* YOUR GOAL:
Pick every line from the data below that contains the string "Geobacter" and copy it.
^^^^^^^^
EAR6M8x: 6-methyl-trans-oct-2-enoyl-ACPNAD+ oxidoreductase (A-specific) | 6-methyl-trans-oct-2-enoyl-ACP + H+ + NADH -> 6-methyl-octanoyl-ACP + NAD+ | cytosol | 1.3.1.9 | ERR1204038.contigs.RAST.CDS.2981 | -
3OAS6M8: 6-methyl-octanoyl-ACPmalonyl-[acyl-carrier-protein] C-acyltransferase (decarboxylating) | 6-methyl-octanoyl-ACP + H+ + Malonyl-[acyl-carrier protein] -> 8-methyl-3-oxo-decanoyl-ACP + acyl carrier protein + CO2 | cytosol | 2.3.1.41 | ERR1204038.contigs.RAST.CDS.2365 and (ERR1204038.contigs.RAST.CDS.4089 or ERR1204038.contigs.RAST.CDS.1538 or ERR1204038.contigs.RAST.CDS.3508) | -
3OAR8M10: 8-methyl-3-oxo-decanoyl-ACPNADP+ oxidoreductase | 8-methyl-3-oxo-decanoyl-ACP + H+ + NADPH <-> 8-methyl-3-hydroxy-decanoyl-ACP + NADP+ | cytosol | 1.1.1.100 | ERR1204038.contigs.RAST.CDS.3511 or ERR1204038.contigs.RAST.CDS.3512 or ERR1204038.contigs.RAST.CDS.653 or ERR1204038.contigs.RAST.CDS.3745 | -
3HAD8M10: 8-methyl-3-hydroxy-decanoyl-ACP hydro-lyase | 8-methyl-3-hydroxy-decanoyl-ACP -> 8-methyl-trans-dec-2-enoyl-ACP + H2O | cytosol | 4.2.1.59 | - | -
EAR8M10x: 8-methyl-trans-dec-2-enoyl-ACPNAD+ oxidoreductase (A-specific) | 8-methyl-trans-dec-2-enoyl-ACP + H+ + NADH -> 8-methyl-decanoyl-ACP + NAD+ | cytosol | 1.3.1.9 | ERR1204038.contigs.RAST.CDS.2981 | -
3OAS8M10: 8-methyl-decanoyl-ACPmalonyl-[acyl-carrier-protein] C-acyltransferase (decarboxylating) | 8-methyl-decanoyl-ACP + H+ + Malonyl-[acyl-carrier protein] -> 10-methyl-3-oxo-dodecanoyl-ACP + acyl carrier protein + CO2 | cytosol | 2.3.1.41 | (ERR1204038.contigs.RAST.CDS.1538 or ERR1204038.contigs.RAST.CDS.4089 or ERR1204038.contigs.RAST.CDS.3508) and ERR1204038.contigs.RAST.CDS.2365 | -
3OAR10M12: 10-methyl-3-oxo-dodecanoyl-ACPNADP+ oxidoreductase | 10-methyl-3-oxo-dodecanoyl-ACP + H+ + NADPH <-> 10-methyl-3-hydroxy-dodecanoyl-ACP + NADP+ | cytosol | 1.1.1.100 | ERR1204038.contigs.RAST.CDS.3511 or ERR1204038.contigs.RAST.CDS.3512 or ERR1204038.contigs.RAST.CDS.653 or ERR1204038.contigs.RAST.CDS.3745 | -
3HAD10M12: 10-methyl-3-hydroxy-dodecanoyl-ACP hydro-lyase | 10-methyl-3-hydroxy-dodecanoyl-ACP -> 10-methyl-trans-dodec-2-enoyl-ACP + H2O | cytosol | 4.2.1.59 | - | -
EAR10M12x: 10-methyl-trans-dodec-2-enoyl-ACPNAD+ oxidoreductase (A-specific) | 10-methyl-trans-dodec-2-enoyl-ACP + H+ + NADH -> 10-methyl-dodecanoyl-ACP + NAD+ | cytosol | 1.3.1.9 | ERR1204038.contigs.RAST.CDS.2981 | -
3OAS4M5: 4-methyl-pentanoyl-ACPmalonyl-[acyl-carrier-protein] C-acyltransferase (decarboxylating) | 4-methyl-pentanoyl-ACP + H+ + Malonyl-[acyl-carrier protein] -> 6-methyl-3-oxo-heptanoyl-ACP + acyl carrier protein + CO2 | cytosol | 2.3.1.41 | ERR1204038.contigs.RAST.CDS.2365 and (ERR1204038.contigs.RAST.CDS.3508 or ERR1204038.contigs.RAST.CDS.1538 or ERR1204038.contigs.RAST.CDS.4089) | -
^^^^^^^^
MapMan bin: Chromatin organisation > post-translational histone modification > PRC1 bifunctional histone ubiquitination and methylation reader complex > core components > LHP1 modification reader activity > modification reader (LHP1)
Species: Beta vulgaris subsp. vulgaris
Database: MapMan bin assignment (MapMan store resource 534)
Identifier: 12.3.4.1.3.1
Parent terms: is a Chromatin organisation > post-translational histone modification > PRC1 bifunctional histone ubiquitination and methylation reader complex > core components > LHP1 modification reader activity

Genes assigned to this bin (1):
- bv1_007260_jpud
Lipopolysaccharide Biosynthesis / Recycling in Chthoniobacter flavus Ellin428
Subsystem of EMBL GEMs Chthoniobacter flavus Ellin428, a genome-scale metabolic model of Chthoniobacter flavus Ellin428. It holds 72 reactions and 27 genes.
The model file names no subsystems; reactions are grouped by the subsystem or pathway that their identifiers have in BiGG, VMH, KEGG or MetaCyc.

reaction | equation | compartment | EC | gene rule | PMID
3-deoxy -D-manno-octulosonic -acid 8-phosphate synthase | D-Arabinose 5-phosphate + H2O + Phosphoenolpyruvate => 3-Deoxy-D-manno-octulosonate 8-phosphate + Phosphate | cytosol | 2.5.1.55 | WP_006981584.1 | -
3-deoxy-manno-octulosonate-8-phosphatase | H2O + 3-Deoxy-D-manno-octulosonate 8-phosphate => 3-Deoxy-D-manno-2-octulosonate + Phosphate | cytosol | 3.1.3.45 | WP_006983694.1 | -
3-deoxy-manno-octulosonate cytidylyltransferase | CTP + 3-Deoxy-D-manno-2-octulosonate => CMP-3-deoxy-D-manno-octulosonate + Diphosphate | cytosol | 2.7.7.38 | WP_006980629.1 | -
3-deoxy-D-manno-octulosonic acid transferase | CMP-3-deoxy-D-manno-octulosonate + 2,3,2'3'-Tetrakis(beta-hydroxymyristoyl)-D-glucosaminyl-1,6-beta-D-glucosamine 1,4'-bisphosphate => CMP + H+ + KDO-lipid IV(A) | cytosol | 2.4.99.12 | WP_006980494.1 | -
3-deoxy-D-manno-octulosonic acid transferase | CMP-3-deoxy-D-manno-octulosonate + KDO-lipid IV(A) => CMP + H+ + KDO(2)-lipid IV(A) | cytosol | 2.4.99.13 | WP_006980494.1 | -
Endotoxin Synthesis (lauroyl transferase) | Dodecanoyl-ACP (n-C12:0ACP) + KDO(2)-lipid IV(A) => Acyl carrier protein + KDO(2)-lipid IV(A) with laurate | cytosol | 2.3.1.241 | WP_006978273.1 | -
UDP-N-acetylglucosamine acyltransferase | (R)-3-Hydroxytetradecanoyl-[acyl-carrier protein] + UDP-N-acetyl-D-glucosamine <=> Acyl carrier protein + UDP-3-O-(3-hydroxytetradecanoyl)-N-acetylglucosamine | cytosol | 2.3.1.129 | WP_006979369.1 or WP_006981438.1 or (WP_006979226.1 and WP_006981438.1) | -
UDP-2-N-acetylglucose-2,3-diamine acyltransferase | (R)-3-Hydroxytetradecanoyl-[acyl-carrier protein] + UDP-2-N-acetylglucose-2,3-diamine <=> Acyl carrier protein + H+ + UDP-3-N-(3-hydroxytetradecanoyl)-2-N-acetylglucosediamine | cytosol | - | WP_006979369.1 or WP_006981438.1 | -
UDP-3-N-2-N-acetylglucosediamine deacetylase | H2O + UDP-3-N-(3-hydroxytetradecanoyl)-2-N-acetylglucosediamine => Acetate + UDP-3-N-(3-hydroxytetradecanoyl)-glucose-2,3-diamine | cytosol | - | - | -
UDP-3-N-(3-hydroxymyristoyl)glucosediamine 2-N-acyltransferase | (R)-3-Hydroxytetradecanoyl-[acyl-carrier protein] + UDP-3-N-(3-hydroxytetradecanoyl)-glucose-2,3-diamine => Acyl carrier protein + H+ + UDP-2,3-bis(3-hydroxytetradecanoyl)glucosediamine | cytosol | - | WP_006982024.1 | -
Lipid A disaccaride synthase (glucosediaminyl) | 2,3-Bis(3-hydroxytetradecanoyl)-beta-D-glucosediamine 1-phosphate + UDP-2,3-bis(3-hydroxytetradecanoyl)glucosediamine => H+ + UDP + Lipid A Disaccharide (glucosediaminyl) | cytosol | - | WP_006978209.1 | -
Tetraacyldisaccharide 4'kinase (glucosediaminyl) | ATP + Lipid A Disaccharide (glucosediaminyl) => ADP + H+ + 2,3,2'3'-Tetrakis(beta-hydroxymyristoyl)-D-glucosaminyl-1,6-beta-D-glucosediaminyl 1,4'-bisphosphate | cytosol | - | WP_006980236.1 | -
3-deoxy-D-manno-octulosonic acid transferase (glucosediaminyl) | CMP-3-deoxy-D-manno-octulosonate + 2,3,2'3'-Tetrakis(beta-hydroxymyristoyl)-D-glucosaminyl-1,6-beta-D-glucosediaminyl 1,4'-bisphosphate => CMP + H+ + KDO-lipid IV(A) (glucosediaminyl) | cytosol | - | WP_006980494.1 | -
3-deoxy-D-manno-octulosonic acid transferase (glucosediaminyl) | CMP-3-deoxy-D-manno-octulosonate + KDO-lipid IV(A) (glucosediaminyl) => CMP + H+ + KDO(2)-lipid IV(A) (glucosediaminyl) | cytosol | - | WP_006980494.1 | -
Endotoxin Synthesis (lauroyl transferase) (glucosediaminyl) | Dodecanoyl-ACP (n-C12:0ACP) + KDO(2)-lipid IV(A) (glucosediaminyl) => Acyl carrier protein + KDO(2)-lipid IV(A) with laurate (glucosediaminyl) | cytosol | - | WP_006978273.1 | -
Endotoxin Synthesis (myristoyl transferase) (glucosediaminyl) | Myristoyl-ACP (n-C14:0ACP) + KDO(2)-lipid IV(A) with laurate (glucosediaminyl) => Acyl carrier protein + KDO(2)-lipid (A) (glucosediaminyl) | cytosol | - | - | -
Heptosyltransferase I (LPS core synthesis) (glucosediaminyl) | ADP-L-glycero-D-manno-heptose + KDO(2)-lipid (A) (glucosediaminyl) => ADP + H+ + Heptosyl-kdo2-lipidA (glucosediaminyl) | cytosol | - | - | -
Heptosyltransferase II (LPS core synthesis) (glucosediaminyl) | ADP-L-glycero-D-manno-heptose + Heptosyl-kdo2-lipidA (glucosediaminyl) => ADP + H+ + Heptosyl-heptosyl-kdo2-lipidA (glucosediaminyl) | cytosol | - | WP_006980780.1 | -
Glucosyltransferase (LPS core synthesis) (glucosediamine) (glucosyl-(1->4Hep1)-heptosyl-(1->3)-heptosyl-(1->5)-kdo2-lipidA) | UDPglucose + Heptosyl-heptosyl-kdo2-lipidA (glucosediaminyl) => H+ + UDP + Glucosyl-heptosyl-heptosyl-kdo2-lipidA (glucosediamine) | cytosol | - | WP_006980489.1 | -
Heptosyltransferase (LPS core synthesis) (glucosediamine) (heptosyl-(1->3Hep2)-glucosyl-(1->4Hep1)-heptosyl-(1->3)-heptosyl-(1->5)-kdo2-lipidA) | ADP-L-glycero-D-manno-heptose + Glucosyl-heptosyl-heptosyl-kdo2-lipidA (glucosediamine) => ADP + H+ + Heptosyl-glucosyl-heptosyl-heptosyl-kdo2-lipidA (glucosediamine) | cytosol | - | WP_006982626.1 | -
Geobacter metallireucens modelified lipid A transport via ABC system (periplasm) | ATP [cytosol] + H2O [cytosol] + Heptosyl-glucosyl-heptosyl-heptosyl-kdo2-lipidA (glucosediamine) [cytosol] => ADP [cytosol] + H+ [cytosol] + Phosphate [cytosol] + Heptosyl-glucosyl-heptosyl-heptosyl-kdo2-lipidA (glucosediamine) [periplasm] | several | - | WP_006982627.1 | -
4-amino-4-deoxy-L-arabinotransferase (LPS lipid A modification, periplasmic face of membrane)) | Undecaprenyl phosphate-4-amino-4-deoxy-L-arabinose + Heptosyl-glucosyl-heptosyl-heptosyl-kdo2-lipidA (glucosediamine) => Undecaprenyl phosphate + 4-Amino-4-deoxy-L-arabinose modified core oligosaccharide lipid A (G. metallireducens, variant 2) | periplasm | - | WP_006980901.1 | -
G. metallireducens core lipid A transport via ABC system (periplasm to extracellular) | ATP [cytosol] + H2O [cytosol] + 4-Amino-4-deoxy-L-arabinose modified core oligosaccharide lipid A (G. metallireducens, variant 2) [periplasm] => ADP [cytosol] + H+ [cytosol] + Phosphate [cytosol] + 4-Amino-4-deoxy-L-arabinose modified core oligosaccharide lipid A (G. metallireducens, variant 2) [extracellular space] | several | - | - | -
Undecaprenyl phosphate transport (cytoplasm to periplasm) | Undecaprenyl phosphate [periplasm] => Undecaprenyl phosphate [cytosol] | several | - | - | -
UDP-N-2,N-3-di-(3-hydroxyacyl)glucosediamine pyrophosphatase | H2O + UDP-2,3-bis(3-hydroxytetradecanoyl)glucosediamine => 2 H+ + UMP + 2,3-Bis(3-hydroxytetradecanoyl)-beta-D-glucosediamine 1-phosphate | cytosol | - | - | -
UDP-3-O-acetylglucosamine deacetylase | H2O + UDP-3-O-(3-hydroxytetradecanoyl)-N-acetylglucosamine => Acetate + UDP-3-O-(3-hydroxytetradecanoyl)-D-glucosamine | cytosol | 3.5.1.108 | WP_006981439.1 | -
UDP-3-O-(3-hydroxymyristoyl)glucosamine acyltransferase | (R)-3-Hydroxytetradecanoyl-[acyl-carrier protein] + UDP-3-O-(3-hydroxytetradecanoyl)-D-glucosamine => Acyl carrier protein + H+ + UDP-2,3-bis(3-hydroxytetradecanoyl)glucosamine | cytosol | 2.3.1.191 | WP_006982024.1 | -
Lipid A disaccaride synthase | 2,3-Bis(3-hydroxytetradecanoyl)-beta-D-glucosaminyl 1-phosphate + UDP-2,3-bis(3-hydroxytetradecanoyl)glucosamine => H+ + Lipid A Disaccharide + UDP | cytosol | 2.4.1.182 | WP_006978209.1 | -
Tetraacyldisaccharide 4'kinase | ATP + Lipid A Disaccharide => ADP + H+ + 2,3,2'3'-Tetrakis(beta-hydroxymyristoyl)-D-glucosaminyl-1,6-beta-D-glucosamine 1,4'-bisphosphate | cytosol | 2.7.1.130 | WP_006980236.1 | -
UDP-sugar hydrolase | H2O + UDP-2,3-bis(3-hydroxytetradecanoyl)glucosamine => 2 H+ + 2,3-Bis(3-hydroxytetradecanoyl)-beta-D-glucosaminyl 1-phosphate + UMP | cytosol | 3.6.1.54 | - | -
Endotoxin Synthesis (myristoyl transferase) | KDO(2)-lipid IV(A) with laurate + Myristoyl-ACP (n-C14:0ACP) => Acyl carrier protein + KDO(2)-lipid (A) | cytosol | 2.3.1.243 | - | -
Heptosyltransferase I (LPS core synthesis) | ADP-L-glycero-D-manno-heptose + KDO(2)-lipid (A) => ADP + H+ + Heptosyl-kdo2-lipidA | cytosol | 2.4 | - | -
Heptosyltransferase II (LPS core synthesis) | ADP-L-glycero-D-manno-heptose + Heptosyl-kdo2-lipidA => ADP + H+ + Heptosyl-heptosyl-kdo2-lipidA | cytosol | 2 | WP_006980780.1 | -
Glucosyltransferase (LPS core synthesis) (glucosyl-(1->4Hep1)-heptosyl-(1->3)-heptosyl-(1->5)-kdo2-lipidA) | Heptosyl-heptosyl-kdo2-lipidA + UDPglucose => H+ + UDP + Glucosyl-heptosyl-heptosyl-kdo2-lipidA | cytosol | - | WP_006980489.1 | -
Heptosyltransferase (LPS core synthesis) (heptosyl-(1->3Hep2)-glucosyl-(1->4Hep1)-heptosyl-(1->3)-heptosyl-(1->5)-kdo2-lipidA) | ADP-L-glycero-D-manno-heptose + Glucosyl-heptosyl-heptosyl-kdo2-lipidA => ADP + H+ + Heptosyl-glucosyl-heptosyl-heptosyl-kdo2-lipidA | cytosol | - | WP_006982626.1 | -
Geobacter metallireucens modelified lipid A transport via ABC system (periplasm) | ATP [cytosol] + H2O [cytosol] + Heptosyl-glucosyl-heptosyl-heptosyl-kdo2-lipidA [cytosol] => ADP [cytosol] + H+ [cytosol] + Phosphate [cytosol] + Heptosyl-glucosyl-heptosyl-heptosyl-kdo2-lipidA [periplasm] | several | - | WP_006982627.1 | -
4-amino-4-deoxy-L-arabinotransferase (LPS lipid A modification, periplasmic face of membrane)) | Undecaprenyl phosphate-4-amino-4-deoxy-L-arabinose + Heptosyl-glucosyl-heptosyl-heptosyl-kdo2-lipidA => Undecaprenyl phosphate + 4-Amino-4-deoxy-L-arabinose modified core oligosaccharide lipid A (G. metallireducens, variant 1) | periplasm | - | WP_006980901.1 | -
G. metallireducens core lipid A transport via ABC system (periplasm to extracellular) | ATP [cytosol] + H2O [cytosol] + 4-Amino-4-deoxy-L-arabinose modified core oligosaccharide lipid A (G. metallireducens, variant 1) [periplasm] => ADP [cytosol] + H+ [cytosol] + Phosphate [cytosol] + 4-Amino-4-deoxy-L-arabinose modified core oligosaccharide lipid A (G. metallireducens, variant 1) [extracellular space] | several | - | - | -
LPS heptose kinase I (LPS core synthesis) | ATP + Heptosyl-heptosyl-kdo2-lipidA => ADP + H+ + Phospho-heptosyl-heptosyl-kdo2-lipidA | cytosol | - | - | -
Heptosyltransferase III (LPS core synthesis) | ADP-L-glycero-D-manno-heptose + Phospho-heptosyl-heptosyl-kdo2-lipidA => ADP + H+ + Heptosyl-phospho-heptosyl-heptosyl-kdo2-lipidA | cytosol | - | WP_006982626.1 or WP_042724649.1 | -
^^^^^^^^
* RESPONSE AREA:
Geobacter metallireucens modelified lipid A transport via ABC system (periplasm) | ATP [cytosol] + H2O [cytosol] + Heptosyl-glucosyl-heptosyl-heptosyl-kdo2-lipidA (glucosediamine) [cytosol] => ADP [cytosol] + H+ [cytosol] + Phosphate [cytosol] + Heptosyl-glucosyl-heptosyl-heptosyl-kdo2-lipidA (glucosediamine) [periplasm] | several | - | WP_006982627.1 | -
Geobacter metallireucens modelified lipid A transport via ABC system (periplasm) | ATP [cytosol] + H2O [cytosol] + Heptosyl-glucosyl-heptosyl-heptosyl-kdo2-lipidA [cytosol] => ADP [cytosol] + H+ [cytosol] + Phosphate [cytosol] + Heptosyl-glucosyl-heptosyl-heptosyl-kdo2-lipidA [periplasm] | several | - | WP_006982627.1 | -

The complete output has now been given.